Брат говорил тихо и отрывисто, словно заново привыкая к собственным голосовым связкам.
— Что-что?! Погоди минутку!
Я еще раз вышла на улицу и набрала в миску колючего снега. Присев рядом, принялась омывать горячую липкую кожу. Рин морщился, но не протестовал.
— Что значит репетиция? Я так поняла, ты показал мне бесплатный фильм ужасов, он же — фильм-катастрофа. Не хочешь же ты сказать, что собираешься сотворить все это в реальности?
— Да. Как только накоплю достаточно сил. Уже без тебя, Рэна, не беспокойся. Катализатор мне не понадобится.
— Рин, ты безумен? — Я всматривалась в желтое лицо, надеясь разглядеть насмешку, тонкую иронию, но раскрашенная маска с закрытыми веками оставалась непроницаемой. — Да, ты спятил! Окончательно и беспросветно. Где и когда во время своих странствий ты потерял разум?! Будь ты вменяем, ты осознал бы всю чудовищность своей затеи! Кто бы ты ни был, ты не Бог, и не тебе менять этот мир — даже если он во многом несовершенен и сильно тебе не нравится. Тем более, таким жутким способом. Больше всего это было похоже на лоботомию во вселенских масштабах.
— А я надеялся, ты повзрослела, — Рин со злой силой остановил мои пальцы, сомкнув запястье. Он поднял веки: от радужек ничего не осталось — одни черные провалы зрачков в багровой паутине полопавшихся сосудов. Тут же лицо задрожало от боли, и веки снова смокнулись. — А ты так и осталась маленькой глупой девочкой, не видящей дальше своего носа.
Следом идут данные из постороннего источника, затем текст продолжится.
Listeria_monocytogenes_J0161_FSL_R2_499 (opencobra/cobratoolbox): Nucleotide salvage pathway
Organism: Listeria monocytogenes J0161
4 reactions and 4 genes.

reaction | equation | compartment | EC | gene rule | PMID
Adenine Phosphoribosyltransferase | Adenine + 5-Phospho-alpha-D-ribose 1-diphosphate -> AMP + Diphosphate | cytosol | 2.4.2.7, 2.4.2.8 | 393130.11.peg.1571 | -
Guanine Phosphoribosyltransferase | Guanine + 5-Phospho-alpha-D-ribose 1-diphosphate -> GMP + Diphosphate | cytosol | 2.4.2.22, 2.4.2.7, 2.4.2.8 | 393130.11.peg.228 | -
Hypoxanthine Phosphoribosyltransferase (Hypoxanthine) | Hypoxanthine + 5-Phospho-alpha-D-ribose 1-diphosphate -> IMP + Diphosphate | cytosol | 2.4.2.8 | 393130.11.peg.228 | -
uracil phosphoribosyltransferase | 5-Phospho-alpha-D-ribose 1-diphosphate + uracil -> Diphosphate + UMP | cytosol | 2.4.2.9 | (393130.11.peg.2601 or 393130.11.peg.1887) and 393130.11.peg.1887 | -

Genes: 393130.11.peg.1571, 393130.11.peg.228, 393130.11.peg.2601, 393130.11.peg.1887
Pathway: Biosynthesis of nucleotide sugars - Clostridium acetobutylicum DSM 1731
KEGG pathway cae01250
Organism: Clostridium acetobutylicum DSM 1731 (Prokaryotes > Bacteria > Clostridia > Clostridium)
Class: Pathway map

[UDP-MurNAc biosynthesis, Fru-6P => UDP-MurNAc (module M00995, complete in this genome)]
(1) D-Fructose 6-phosphate => D-Glucosamine 6-phosphate. L-Glutamine + D-Fructose 6-phosphate <=> L-Glutamate + D-Glucosamine 6-phosphate (R00768, EC 2.6.1.16). Catalysed by glutamine---fructose-6-phosphate transaminase (isomerizing): glmS (SMB_G0160).
(2) D-Glucosamine 6-phosphate => alpha-D-Glucosamine 1-phosphate. alpha-D-Glucosamine 1-phosphate <=> D-Glucosamine 6-phosphate (R02060, EC 5.4.2.10). Catalysed by phosphoglucosamine mutase: glmM (SMB_G0494).
(3) alpha-D-Glucosamine 1-phosphate => N-Acetyl-alpha-D-glucosamine 1-phosphate. Acetyl-CoA + alpha-D-Glucosamine 1-phosphate <=> CoA + N-Acetyl-alpha-D-glucosamine 1-phosphate (R05332, EC 2.3.1.157). Catalysed by bifunctional UDP-N-acetylglucosamine pyrophosphorylase / glucosamine-1-phosphate N-acetyltransferase: glmU (SMB_G3259).
(4) N-Acetyl-alpha-D-glucosamine 1-phosphate => UDP-N-acetyl-alpha-D-glucosamine. UTP + N-Acetyl-alpha-D-glucosamine 1-phosphate <=> Diphosphate + UDP-N-acetyl-alpha-D-glucosamine (R00416, EC 2.7.7.23). Catalysed by bifunctional UDP-N-acetylglucosamine pyrophosphorylase / glucosamine-1-phosphate N-acetyltransferase: glmU.
(5) UDP-N-acetyl-alpha-D-glucosamine => UDP-N-acetyl-3-(1-carboxyvinyl)-D-glucosamine. Phosphoenolpyruvate + UDP-N-acetyl-alpha-D-glucosamine <=> UDP-N-acetyl-3-(1-carboxyvinyl)-D-glucosamine + Orthophosphate (R00660, EC 2.5.1.7). Catalysed by UDP-N-acetylglucosamine 1-carboxyvinyltransferase: murA (SMB_G2898), murA (SMB_G3580).
(6) UDP-N-acetyl-3-(1-carboxyvinyl)-D-glucosamine => UDP-N-acetylmuramate. UDP-N-acetylmuramate + NAD+ <=> UDP-N-acetyl-3-(1-carboxyvinyl)-D-glucosamine + NADH + H+ (R03191, EC 1.3.1.98). Catalysed by UDP-N-acetylmuramate dehydrogenase: murB (SMB_G0520). Alternatively: UDP-N-acetylmuramate + NADP+ <=> UDP-N-acetyl-3-(1-carboxyvinyl)-D-glucosamine + NADPH + H+ (R03192, EC 1.3.1.98). Catalysed by UDP-N-acetylmuramate dehydrogenase: murB.

[dTDP-L-Rha biosynthesis, Glc-1P => dTDP-L-Rha (module M00793, complete in this genome)]
(1) D-Glucose 1-phosphate => dTDP-glucose. dTTP + D-Glucose 1-phosphate <=> Diphosphate + dTDP-glucose (R02328, EC 2.7.7.24). Catalysed by glucose-1-phosphate thymidylyltransferase: rmlA (SMB_G2367).
(2) dTDP-glucose => dTDP-4-oxo-6-deoxy-D-glucose. dTDP-glucose <=> dTDP-4-oxo-6-deoxy-D-glucose + H2O (R06513, EC 4.2.1.46). Catalysed by dTDP-glucose 4,6-dehydratase: rfbB (SMB_G2366).
(3) dTDP-4-oxo-6-deoxy-D-glucose <=> dTDP-4-dehydro-beta-L-rhamnose (R06514, EC 5.1.3.13). Catalysed by dTDP-4-dehydrorhamnose 3,5-epimerase: rmlC (SMB_G2365).
(4) dTDP-4-dehydro-beta-L-rhamnose => dTDP-L-rhamnose. dTDP-L-rhamnose + NADP+ <=> dTDP-4-dehydro-beta-L-rhamnose + NADPH + H+ (R02777, EC 1.1.1.133). Catalysed by dTDP-4-dehydrorhamnose reductase: spsK (SMB_G2349), SMB_P120.

[GDP-DDmanHep biosynthesis, sedoheptulose-7P => GDP-DDmanHep (module M01028, complete in this genome)]
(1) Sedoheptulose 7-phosphate <=> D-glycero-alpha-D-manno-Heptose 7-phosphate (R09769, EC 5.3.1.28). Catalysed by D-sedoheptulose 7-phosphate isomerase: gmhA (SMB_G3090).
(2) D-glycero-alpha-D-manno-Heptose 7-phosphate => D-glycero-alpha-D-manno-Heptose 1,7-bisphosphate. D-glycero-alpha-D-manno-Heptose 7-phosphate + ATP <=> D-glycero-alpha-D-manno-Heptose 1,7-bisphosphate + ADP (R09770, EC 2.7.1.168). Catalysed by D-glycero-alpha-D-manno-heptose-7-phosphate kinase: mvk (SMB_G3091).
(3) D-glycero-alpha-D-manno-Heptose 1,7-bisphosphate => D-glycero-alpha-D-manno-Heptose 1-phosphate. D-glycero-alpha-D-manno-Heptose 1,7-bisphosphate + H2O <=> D-glycero-alpha-D-manno-Heptose 1-phosphate + Orthophosphate (R09771, EC 3.1.3.83). Catalysed by D-glycero-D-manno-heptose 1,7-bisphosphate phosphatase: SMB_G3089.
(4) D-glycero-alpha-D-manno-Heptose 1-phosphate => GDP-D-glycero-alpha-D-manno-heptose. D-glycero-alpha-D-manno-Heptose 1-phosphate + GTP <=> GDP-D-glycero-alpha-D-manno-heptose + Diphosphate (R09772, EC 2.7.7.71). Catalysed by D-glycero-alpha-D-manno-heptose 1-phosphate guanylyltransferase: SMB_G3092.

[UDP-Glc biosynthesis, Glc => UDP-Glc (module M00549, complete in this genome)]
(1) alpha-D-Glucose => alpha-D-Glucose 6-phosphate. ATP + alpha-D-Glucose <=> ADP + alpha-D-Glucose 6-phosphate (R01786, EC 2.7.1.2). Catalysed by glucokinase: glcK (SMB_G2648).
(2) alpha-D-Glucose 6-phosphate => D-Glucose 1-phosphate. D-Glucose 1-phosphate <=> alpha-D-Glucose 6-phosphate (R00959, EC 5.4.2.2). Catalysed by phosphoglucomutase: SMB_G2371.
(3) D-Glucose 1-phosphate => UDP-glucose. UTP + D-Glucose 1-phosphate <=> Diphosphate + UDP-glucose (R00289, EC 2.7.7.9). Catalysed by UTP--glucose-1-phosphate uridylyltransferase: yngB (SMB_G2283), SMB_G2369.

[GDP-Man biosynthesis, Fru-6P => GDP-Man (module M01000, complete in this genome)]
(1) D-Fructose 6-phosphate <=> D-Mannose 6-phosphate. D-Mannose 6-phosphate <=> D-Fructose 6-phosphate (R00772, EC 5.3.1.8). Catalysed by mannose-6-phosphate isomerase: pmi (SMB_G2954).
(2) D-Mannose 6-phosphate <=> D-Mannose 1-phosphate (R01818, EC 5.4.2.8). Catalysed by mannose-1-phosphate guanylyltransferase / phosphomannomutase: mpg1 (SMB_G3017).
(3) D-Mannose 1-phosphate => GDP-mannose. GTP + D-Mannose 1-phosphate <=> Diphosphate + GDP-mannose (R00885, EC 2.7.7.13). Catalysed by mannose-1-phosphate guanylyltransferase: SMB_G3004, manC2 (SMB_G3094), manC2 (SMB_G3108); mannose-1-phosphate guanylyltransferase / phosphomannomutase: mpg1.

[UDP-Gal biosynthesis, Gal => UDP-Gal (module M00554, complete in this genome)]
(1) alpha-D-Galactose => alpha-D-Galactose 1-phosphate. ATP + alpha-D-Galactose <=> ADP + alpha-D-Galactose 1-phosphate (R01092, EC 2.7.1.6). Catalysed by galactokinase: galK (SMB_G2995).
(2) alpha-D-Galactose 1-phosphate => UDP-alpha-D-galactose. UDP-glucose + alpha-D-Galactose 1-phosphate <=> D-Glucose 1-phosphate + UDP-alpha-D-galactose (R00955, EC 2.7.7.12). Catalysed by UDPglucose--hexose-1-phosphate uridylyltransferase: galT (SMB_G2880), galT (SMB_G2997).

[GDP-L-Fuc biosynthesis, GDP-Man => GDP-L-Fuc (module M01016, complete in this genome)]
(1) GDP-mannose => GDP-4-dehydro-6-deoxy-D-mannose. GDP-mannose <=> GDP-4-dehydro-6-deoxy-D-mannose + H2O (R00888, EC 4.2.1.47). Catalysed by GDPmannose 4,6-dehydratase: rfbD (SMB_G2213).
(2) GDP-4-dehydro-6-deoxy-D-mannose => GDP-L-fucose. GDP-L-fucose + NADP+ <=> GDP-4-dehydro-6-deoxy-D-mannose + NADPH + H+ (R05692, EC 1.1.1.271). Catalysed by GDP-L-fucose synthase: fcl (SMB_G2212).

[UDP-Galf biosynthesis, UDP-Glc => UDP-Galf (module M01004, complete in this genome)]
(1) UDP-glucose <=> UDP-alpha-D-galactose (R00291, EC 5.1.3.2). Catalysed by UDP-glucose 4-epimerase: galE (SMB_G1454), galE (SMB_G2368), SMB_G2996.
(2) UDP-alpha-D-galactose <=> UDP-alpha-D-galactofuranose (R00505, EC 5.4.99.9). Catalysed by UDP-galactopyranose mutase: SMB_G2202.

[Further reactions]
2,4-Bis(acetamido)-2,4,6-trideoxy-beta-L-altropyranose => Pseudaminic acid. 2,4-Bis(acetamido)-2,4,6-trideoxy-beta-L-altropyranose + Phosphoenolpyruvate + H2O <=> Pseudaminic acid + Orthophosphate (R09841, EC 2.5.1.97). Catalysed by pseudaminic acid synthase: SMB_G2220.
Sedoheptulose 7-phosphate <=> D-glycero-beta-D-manno-Heptose 7-phosphate (R05645, EC 5.3.1.28). Catalysed by D-sedoheptulose 7-phosphate isomerase: gmhA.
D-glycero-beta-D-manno-Heptose 1,7-bisphosphate => D-glycero-beta-D-manno-Heptose 1-phosphate. D-glycero-beta-D-manno-Heptose 1,7-bisphosphate + H2O <=> D-glycero-beta-D-manno-Heptose 1-phosphate + Orthophosphate (R05647, EC 3.1.3.82). Catalysed by D-glycero-D-manno-heptose 1,7-bisphosphate phosphatase: SMB_G3089.
CDP-4-dehydro-6-deoxy-D-glucose => CDP-4-dehydro-3,6-dideoxy-D-glucose. CDP-4-dehydro-3,6-dideoxy-D-glucose + NAD+ + H2O <=> CDP-4-dehydro-6-deoxy-D-glucose + NADH + H+ (R03391, EC 1.17.1.1). Catalysed by CDP-4-dehydro-6-deoxyglucose reductase, E1: rfbH (SMB_G2211).
CDP-4-dehydro-6-deoxy-D-glucose => CDP-4-dehydro-3,6-dideoxy-D-glucose. CDP-4-dehydro-3,6-dideoxy-D-glucose + NADP+ + H2O <=> CDP-4-dehydro-6-deoxy-D-glucose + NADPH + H+ (R03392, EC 1.17.1.1). Catalysed by CDP-4-dehydro-6-deoxyglucose reductase, E1: rfbH.
UDP-N-acetyl-alpha-D-glucosamine => UDP-N-acetyl-2-amino-2-deoxy-D-glucuronate. UDP-N-acetyl-alpha-D-glucosamine + 2 NAD+ + H2O <=> UDP-N-acetyl-2-amino-2-deoxy-D-glucuronate + 2 NADH + 2 H+ (R00421, EC 1.1.1.136). Catalysed by UDP-N-acetyl-D-glucosamine dehydrogenase: SMB_G3347.
dTDP-4-amino-4,6-dideoxy-D-glucose => dTDP-4-acetamido-4,6-dideoxy-D-glucose. Acetyl-CoA + dTDP-4-amino-4,6-dideoxy-D-glucose <=> CoA + dTDP-4-acetamido-4,6-dideoxy-D-glucose (R10174, EC 2.3.1.209). Catalysed by dTDP-4-amino-4,6-dideoxy-D-glucose acyltransferase: SMB_G2377.
UDP-N-acetyl-alpha-D-glucosamine <=> UDP-N-acetyl-D-mannosamine (R00420, EC 5.1.3.14). Catalysed by UDP-N-acetylglucosamine 2-epimerase (non-hydrolysing): SMB_G2910, wecB (SMB_G3100).
D-Glucose 1-phosphate => ADP-glucose. ATP + D-Glucose 1-phosphate <=> Diphosphate + ADP-glucose (R00948, EC 2.7.7.27). Catalysed by glucose-1-phosphate adenylyltransferase: glgC (SMB_G2270), SMB_G2271.
alpha-D-Glucose 6-phosphate <=> D-Fructose 6-phosphate (R13199, EC 5.3.1.9). Catalysed by glucose-6-phosphate isomerase: pgi (SMB_G2715).
UDP-L-arabinose <=> UDP-L-arabinofuranose (R09009, EC 5.4.99.9). Catalysed by UDP-galactopyranose mutase: SMB_G2202.
D-Fructose => D-Fructose 6-phosphate. ATP + D-Fructose <=> ADP + D-Fructose 6-phosphate (R00760, EC 2.7.1.4). Catalysed by fructokinase: ydjE (SMB_G0433), SMB_G1548.

[Modules complete in this genome]
UDP-Glc biosynthesis, Glc => UDP-Glc (M00549)
UDP-Gal biosynthesis, Gal => UDP-Gal (M00554)
dTDP-L-Rha biosynthesis, Glc-1P => dTDP-L-Rha (M00793)
UDP-GlcNAc biosynthesis, prokaryotes, Fru-6P => UDP-GlcNAc (M00909)
UDP-MurNAc biosynthesis, Fru-6P => UDP-MurNAc (M00995)
GDP-L-Fuc biosynthesis, GDP-Man => GDP-L-Fuc (M01016)
GDP-DDmanHep biosynthesis, sedoheptulose-7P => GDP-DDmanHep (M01028)
UDP-Galf biosynthesis, UDP-Glc => UDP-Galf (M01004)
GDP-Man biosynthesis, Fru-6P => GDP-Man (M01000)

— Своего носа?! Признак мудрости — желать жить в мире без эмоций и страстей, без слез и восторга, выверенном по линейке? Скажи, ты сам хотел бы оказаться на месте тех, над кем собираешься провести свой вселенский эксперимент?
— Хотел бы, и даже больше, чем ты можешь себе представить. Покой и бесстрастие, и никаких тебе перепадов от скуки и уныния до ярости или бешенства. В моей душе стало бы чисто, тихо и просторно — как здесь, — он кивнул на окно, — в этом поле, где тебе так полюбилось гулять.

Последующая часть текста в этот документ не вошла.